In dieser Autobiografie der Autorin (geb. 1933 als viertes von zehn Kindern) begleitet der Leser die junge Maria Fischer durch ihre Kindheit und Jugend bis hin zum Kennenlernen des Bildhauers Rico Galizia, ihrem späteren Ehemann. Ihr Leben in der Familie ist geprägt durch religiöses Brauchtum und gelebten Glauben. In dieser tiefen Frömmigkeit ist der absolute Höhepunkt für Maria ihre Erstkommunion sowie die allererste Beichte im Alter von elf Jahren.

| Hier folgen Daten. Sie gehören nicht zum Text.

# Nucleolar chromatin

Organism: Homo sapiens
Source: Enrichr library Jensen COMPARTMENTS
Set type: proteins located in a subcellular compartment
Resource: http://compartments.jensenlab.org/

Genes (101):
SAXO6, RRS1, 18S, RPTOR, ZFP37, H1-10, PNLIP, U2, 28S, RTN4IP1, MN1, H4C1, CD1A, IVL, FUT3, BAZ2A, SP2, CDC14A, 5S, LDLRAP1, CTBP2, TPM1, H4C16, H4C8, H4C5,
GNL1, H4C4, 45S, CCKBR, EXOC1, ADCY5, H4C11, SIRT2, GNL3, GGA2, F11R, PITX2, USH1G, CBX3, BMP15, NOA1, NXN, H4C3, LARGE-AS1, H4C13, FGF10, WNT10A, CLEC3B, PRNA, COIL,
CARM1, PARP9, BAZ1B, CHRM2, KNOP1, NUCLEOLIN, DESI2, P3H4, NPM1, TFAP2A, H4C15, SPRY1, ING1, FAM20C, CDC27, H4C2, ZNF106, POLI, GDF6, OPA3, H4C9, H4C12, TTF1, AMD1, H4C6,
H4C14, PCSK5, ZPBP, FBL, UBTF, H1-0, TECR, PGD, CSNK2A1, PRINS, FANCL, TOP1, EID2, FGF19, NDUFA6, RNF20, GPI, CFB, RNU1-1, PYDC1, POR, POLR1G, TSPYL1, SETDB1, ZNF135,
BAZ1A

Als Selbstversorger lebt die Familie auf einem Bauernhof im erzkatholischen Merenschwand im Oberfreiamt, einer Gemeinde im Schweizer Kanton Aargau. Obwohl sie nicht arm sind, ist das Geld doch knapp. Trotzdem ermöglichen die Eltern Maria und ihren Geschwistern eine Ausbildung.
Der geneigte Leser erhält Einsicht in das Leben einer Großfamilie, zu der auch die Großmutter und ihre Schwester Babette gehören. Ebenso die Tante Frieda (Schwester der Mutter) und der geistig beeinträchtigte Knecht Vinzenz. Der absolute Mittelpunkt der Familie ist die Mutter Anna, mit ihrer Klugheit, ihrem Humor und ihrer Offenheit.
Es sind beeindruckende Erinnerungen, die Maria Galizia-Fischer hier aufgezeichnet hat. Doch leider hatte ich mit dem Buch so meine Schwierigkeiten. Denn mir unbekannte Schweizer Ausdrücke und Mundartpassagen erschwerten immer wieder das Lesen und unterbrachen meinen Lesefluss, da ich jedes Mal die Übersetzung am Ende des Buches nachschlagen musste. Dieses wurde mit der Zeit mühsam und trübte meinen Lesegenuss erheblich.
Trotzdem ist diese Autobiografie lesenswert. 3 Sterne und eine Leseempfehlung.